By creating only one partition for a topic, thereby retaining global ordering at the cost of using a single broker for that topic.
A ProducerRecord requires which properties?
A topic and a value.
Topic, key, and value.
Topic, key, value and timestamp.
Topic, key, value, timestamp and partition.
How is the partition a record is sent to determined?
By the partition property set when the ProducerRecord is created.
By the key set when the ProducerRecord is created.
In a round-robin fashion.
All of the above.
How are records sent from producers to the Kafka cluster?
Records are sent in mini-batches which are per partition but have a max linger setting so they will not "stall out" at the producer.
Using a mini-batching scheme which uses a RecordAcumulator, configured with a max buffer size, and a per-topic set of RecrodBatch objects, which are configured with a max batch size.
Records are sent eagerly, as soon as they are available.
Records are batched regardless of topic, and are sent at a set, configurable batch interval.
Which of the following is a true statement?
Consumers use either subscribe(), which is per-topic, or assign(), which is per-partition, to signal the Kafka cluster what records it wants to consume.
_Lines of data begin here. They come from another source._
Tetrahydrofolate interconversion in Achromobacter aloeverae

Class: One-carbon metabolism. Proteins placed by automatic annotation (unreviewed entries).

Member: glycine hydroxymethyltransferase (EC 2.1.2.1). Genes: glyA (C7R54_24505, A0A4Q1HDZ5)
  (6R)-5,10-methylene-5,6,7,8-tetrahydrofolate + glycine + H2O = (6S)-5,6,7,8-tetrahydrofolate + L-serine [RHEA:15481]
Member: methylenetetrahydrofolate reductase (NADH) (EC 1.5.1.54); methylenetetrahydrofolate reductase [NAD(P)H] (EC 1.5.1.20). Genes: metF (C7R54_18110, A0A4V1MRX4)
  (6S)-5-methyl-5,6,7,8-tetrahydrofolate + NAD(+) = (6R)-5,10-methylene-5,6,7,8-tetrahydrofolate + NADH + H(+) [RHEA:19821]
Member: methylenetetrahydrofolate dehydrogenase (NADP(+)) (EC 1.5.1.5); methenyltetrahydrofolate cyclohydrolase (EC 3.5.4.9). Genes: folD (C7R54_02325, A0A4Q1HRC7)
  (6R)-5,10-methylene-5,6,7,8-tetrahydrofolate + NADP(+) = (6R)-5,10-methenyltetrahydrofolate + NADPH [RHEA:22812]
  (6R)-5,10-methenyltetrahydrofolate + H2O = (6R)-10-formyltetrahydrofolate + H(+) [RHEA:23700]
Tetrahydrofolate interconversion in Fusarium denticulatum

Class: One-carbon metabolism. Proteins placed by automatic annotation (unreviewed entries).

Member: glycine hydroxymethyltransferase (EC 2.1.2.1). Genes: FDENT_7475 (A0A8H5UAS3), FDENT_5369 (A0A8H5X4U0), FDENT_6446 (A0A8H5X784)
  (6R)-5,10-methylene-5,6,7,8-tetrahydrofolate + glycine + H2O = (6S)-5,6,7,8-tetrahydrofolate + L-serine [RHEA:15481]
Member: formate--tetrahydrofolate ligase (EC 6.3.4.3). Genes: FDENT_1795 (A0A8H5XHQ0)
  (6S)-5,6,7,8-tetrahydrofolate + formate + ATP = (6R)-10-formyltetrahydrofolate + ADP + phosphate [RHEA:20221]
Other members. Genes: FDENT_12340 (A0A8H5T683), FDENT_2690 (A0A8H5XFC8)
A KEGG organism pathway
Organism: Propioniciclava coleopterorum (Prokaryotes > Bacteria > Actinomycetota > Propioniciclava)
Only part of this genome's gene assignments is listed here.

## Reactions
  1-Hydroxymethylnaphthalene => 1-Naphthaldehyde. 1-Hydroxymethylnaphthalene + NAD+ <=> 1-Naphthaldehyde + NADH + H+ (R06917, EC 1.1.1.1). Catalysed by S-(hydroxymethyl)glutathione dehydrogenase / alcohol dehydrogenase: G7070_00200.
  (2-Naphthyl)methanol => 2-Naphthaldehyde. (2-Naphthyl)methanol + NAD+ <=> 2-Naphthaldehyde + NADH + H+ (R06927, EC 1.1.1.1). Catalysed by S-(hydroxymethyl)glutathione dehydrogenase / alcohol dehydrogenase: G7070_00200.

The pathway described above: Naphthalene degradation - Propioniciclava coleopterorum
KEGG pathway prv00626
Class: Metabolism > Xenobiotics biodegradation and metabolism
Pathway: Sphingolipid metabolism - Brugia malayi (filaria)
KEGG pathway bmy00600
Organism: Brugia malayi (filaria) (Eukaryotes > Animals > other Ecdysozoa > Nematodes)
Class: Metabolism > Lipid metabolism

Sphingosine biosynthesis (module M00099, complete in this genome):
Step 1: Palmitoyl-CoA => 3-Dehydrosphinganine. Palmitoyl-CoA + L-Serine <=> 3-Dehydrosphinganine + CoA + CO2 (R01281, EC 2.3.1.50). Catalysed by serine palmitoyltransferase: Bma-sptl-2 (BM_BM4074).
Step 2: 3-Dehydrosphinganine => Sphinganine. Sphinganine + NADP+ <=> 3-Dehydrosphinganine + NADPH + H+ (R02978, EC 1.1.1.102). Catalysed by 3-dehydrosphinganine reductase: Bm15493 (BM_BM15493).
Step 3: Sphinganine => Dihydroceramide. Acyl-CoA + Sphinganine <=> CoA + Dihydroceramide (R06517, EC 2.3.1.291). Catalysed by sphingoid base N-palmitoyltransferase: Bm4772 (BM_BM4772).
Step 4: Dihydroceramide => N-Acylsphingosine. Dihydroceramide + 2 Ferrocytochrome b5 + Oxygen + 2 H+ <=> N-Acylsphingosine + 2 Ferricytochrome b5 + 2 H2O (R06519, EC 1.14.19.17). Catalysed by sphingolipid 4-desaturase/C4-monooxygenase: Bm3789 (BM_BM3789).
Step 5: N-Acylsphingosine => Sphingosine. N-Acylsphingosine + H2O <=> Fatty acid + Sphingosine (R01494, EC 3.5.1.23). Catalysed by alkaline ceramidase: Bm6142 (BM_BM6142).

Further reactions:
  N-Acylsphingosine => Glucosylceramide. UDP-glucose + N-Acylsphingosine <=> UDP + Glucosylceramide (R01497, EC 2.4.1.80). Catalysed by ceramide glucosyltransferase: Bm4607 (BM_BM4607).
  Sphingosine 1-phosphate => Ethanolamine phosphate. Sphingosine 1-phosphate <=> Ethanolamine phosphate + Hexadecenal (R06516, EC 4.1.2.27). Catalysed by sphinganine-1-phosphate aldolase: Bm18217 (BM_BM18217), Bma-spl-1 (BM_BM11004).
  Sphinganine 1-phosphate => Ethanolamine phosphate. Sphinganine 1-phosphate <=> Ethanolamine phosphate + Hexadecanal (R02464, EC 4.1.2.27). Catalysed by sphinganine-1-phosphate aldolase: Bm18217, Bma-spl-1.
  Sphinganine 1-phosphate => Sphinganine. Sphinganine 1-phosphate + H2O <=> Sphinganine + Orthophosphate (R06520, EC 3.1.3.4). Catalysed by phospholipid phosphatase: Bma-plpp-1.1 (BM_BM4298).
  N-Acylsphingosine => Ceramide 1-phosphate. ATP + N-Acylsphingosine <=> ADP + Ceramide 1-phosphate (R01495, EC 2.7.1.138). Catalysed by ceramide kinase: Bma-cerk-1 (BM_BM5707).
  Ceramide 1-phosphate => N-Acylsphingosine. Ceramide 1-phosphate + H2O <=> N-Acylsphingosine + Orthophosphate (R06522, EC 3.1.3.4). Catalysed by phospholipid phosphatase: Bma-plpp-1.1.
  Sphingomyelin => N-Acylsphingosine. Sphingomyelin + H2O <=> N-Acylsphingosine + Choline phosphate (R02541, EC 3.1.4.12). Catalysed by sphingomyelin phosphodiesterase 2: Bm6055 (BM_BM6055); sphingomyelin phosphodiesterase 4: Bm5225 (BM_BM5225).
  N-Acylsphingosine <=> Sphingomyelin. N-Acylsphingosine + Phosphatidylcholine <=> Sphingomyelin + 1,2-Diacyl-sn-glycerol (R08969, EC 2.7.8.27). Catalysed by sphingomyelin synthase / ceramide phosphoethanolamine synthase / phosphatidylethanolamine phospholipase C: Bma-sms-2.2 (BM_BM4329), Bma-sms-1 (BM_BM4669), Bma-sms-2.1 (BM_BM9313).
  N-Acylsphingosine => Ceramide phosphoethanolamine. Phosphatidylethanolamine + N-Acylsphingosine <=> Ceramide phosphoethanolamine + 1,2-Diacyl-sn-glycerol (R13541, EC 2.7.8.48). Catalysed by sphingomyelin synthase / ceramide phosphoethanolamine synthase / phosphatidylethanolamine phospholipase C: Bma-sms-2.2, Bma-sms-1, Bma-sms-2.1.
  Sphingosine => N-Acylsphingosine. Acyl-CoA + Sphingosine <=> CoA + N-Acylsphingosine (R01496, EC 2.3.1.291). Catalysed by sphingoid base N-palmitoyltransferase: Bm4772.
  Glucosylceramide => N-Acylsphingosine. Glucosylceramide + H2O <=> D-Glucose + N-Acylsphingosine (R01498, EC 3.2.1.45). Catalysed by glucosylceramidase: Bm6281 (BM_BM6281).
  Lactosylceramide => Glucosylceramide. Lactosylceramide + H2O <=> Glucosylceramide + D-Galactose (R03355, EC 3.2.1.23). Catalysed by beta-galactosidase: Bm5835 (BM_BM5835).
  Gangliotriaosylceramide-II3 sulfate => Lactosylceramide sulfate. Gangliotriaosylceramide-II3 sulfate + H2O <=> Lactosylceramide sulfate + N-Acetyl-D-galactosamine (R12963, EC 3.2.1.52). Catalysed by hexosaminidase: Bma-hex-1 (BM_BM5792).
  Sphingosine 1-phosphate => Sphingosine. Sphingosine 1-phosphate + H2O <=> Sphingosine + Orthophosphate (R06521, EC 3.1.3.4). Catalysed by phospholipid phosphatase: Bma-plpp-1.1.
  Globoside => alpha-D-Galactosyl-(1->4)-beta-D-galactosyl-(1->4)-beta-D-glucosyl-(1<->1)-ceramide. alpha-D-Galactosyl-(1->4)-beta-D-galactosyl-(1->4)-beta-D-glucosyl-(1<->1)-ceramide + N-Acetyl-D-galactosamine <=> Globoside + H2O (R04184, EC 3.2.1.52). Catalysed by hexosaminidase: Bma-hex-1.
  D-Galactosyl-N-acetyl-D-galactosaminyl-(N-acetylneuraminyl)-D-galactosyl-D-glucosylceramide => N-Acetyl-D-galactosaminyl-(N-acetylneuraminyl)-D-galactosyl-D-glucosylceramide. D-Galactosyl-N-acetyl-D-galactosaminyl-(N-acetylneuraminyl)-D-galactosyl-D-glucosylceramide + H2O <=> N-Acetyl-D-galactosaminyl-(N-acetylneuraminyl)-D-galactosyl-D-glucosylceramide + D-Galactose (R04633, EC 3.2.1.23). Catalysed by beta-galactosidase: Bm5835.
  N-Acetyl-D-galactosaminyl-(N-acetylneuraminyl)-D-galactosyl-D-glucosylceramide => GM3. N-Acetyl-D-galactosaminyl-(N-acetylneuraminyl)-D-galactosyl-D-glucosylceramide + H2O <=> GM3 + N-Acetyl-D-galactosamine (R04586, EC 3.2.1.52). Catalysed by hexosaminidase: Bma-hex-1.
  GA1 => GA2. GA1 + H2O <=> GA2 + D-Galactose (R05112, EC 3.2.1.23). Catalysed by beta-galactosidase: Bm5835.
  GA2 => Lactosylceramide. GA2 + H2O <=> Lactosylceramide + N-Acetyl-D-galactosamine (R03492, EC 3.2.1.52). Catalysed by hexosaminidase: Bma-hex-1.
  D-Glucosylsphingosine => Sphingosine. D-Glucosylsphingosine + H2O <=> D-Glucose + Sphingosine (R13178, EC 3.2.1.45). Catalysed by glucosylceramidase: Bm6281.

Compounds on the map:
L-Serine; Palmitoyl-CoA; N-Acylsphingosine; Sphingosine; Ethanolamine phosphate; Sphingomyelin; Sphinganine; Sphinganine 1-phosphate; Glucosylceramide; Lactosylceramide; Psychosine; Galactosylceramide; 3-Dehydrosphinganine; Ceramide 1-phosphate; D-Glucosylsphingosine; Globoside; Lactosylceramide sulfate; Sphingosyl-phosphocholine; GM3; alpha-D-Galactosyl-(1->4)-beta-D-galactosyl-(1->4)-beta-D-glucosyl-(1<->1)-ceramide; N-Acetyl-D-galactosaminyl-(N-acetylneuraminyl)-D-galactosyl-D-glucosylceramide; D-Galactosyl-N-acetyl-D-galactosaminyl-(N-acetylneuraminyl)-D-galactosyl-D-glucosylceramide; Ceramide 2-aminoethylphosphonate; Ceramide phosphoethanolamine; Sphingosine 1-phosphate; Sulfatide; Digalactosylceramide; Digalactosylceramide sulfate; GM4; GA2; GA1; Dihydroceramide; Phytosphingosine; Phytoceramide; Gangliotriaosylceramide-II3 sulfate

Modules complete in this genome:
  Sphingosine biosynthesis (M00099)
  Ceramide biosynthesis (M00094)

Related pathways:
  Glycine, serine and threonine metabolism; Glycosphingolipid biosynthesis - globo and isoglobo series; Glycosphingolipid biosynthesis - ganglio series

Getting records is accomplished using poll(), an asynchronous function which requires a callback to process the returned records.
Consumers use either subscribe(), which is per-topic, or assign(), which is per-partition, to signal the Kafka cluster what records it wants to consume. Getting records is accomplished using poll() , a single-threaded, blocking function.
Consumers always use subscribe() to signal the Kafka cluster what records it wants to consume, which is on a per-topic basis. Getting records is accomplished using poll() , a single-threaded, blocking function.
Consumers always use assign() to signal the Kafka cluster what records it wants to consume, which is on a per-partition basis. Getting records is accomplished using poll(), an asynchronous function which requires a callback to process the returned records.
Regarding partition offsets, which of the following is true?
Last committed and current position offsets are established. By default, Kafka consumers must signal when a record is committed.
Last committed and current position offsets are established. By default, Kafka commits a record 5 seconds after it has been sent to a consumer, and the amount of time Kafka waits before it commits is configurable, but consumers cannot enact a commit.
Last committed and current position offsets are established. By default, Kafka auto-commits a record 5 seconds after it has been sent to a consumer, but auto commit may be disable so consumers must signal when a record is committed.
Only the current position offset is established.
How do Kafka consumer groups work?
All consumers in a group have the same group.id set, and are managed by the GroupCoordinator, a broker node nominated for the purpose. Consumer group members each handle whole partitions, and it is possible to have too many partitions and so some members are overworked, or too few and have consumers which do no work.
All consumers in a group have the same group.id set, and are managed by the GroupCoordinator, a broker node nominated for the purpose. Consumer group members handle partitions in a round robin fashion, as directed by the GroupCoordinator, so that each member will have at least some work.
All consumers in a group have the same group.id set, and when they call poll(), the Kafka cluster sends them records which may be from multiple partitions in a coordinated fashion.
Consumer groups require no configuration except that they subscribe() or assign() to the same topics/partitions; the Kafka cluster handles the rest. When a consumer in the group calls poll(), the Kafka cluster sends them records which may be from multiple partitions in a coordinated fashion.
When might a group coordinator rebalance a consumer group?
Only when a consumer leaves the group, based on not sending a heartbeat.
Only when a new partition is added to a topic.
When a consumer leaves the group, based on not sending a heartbeat; or when a new partition is added to a topic.
When a consumer outside the consumer group subscribes to a topic.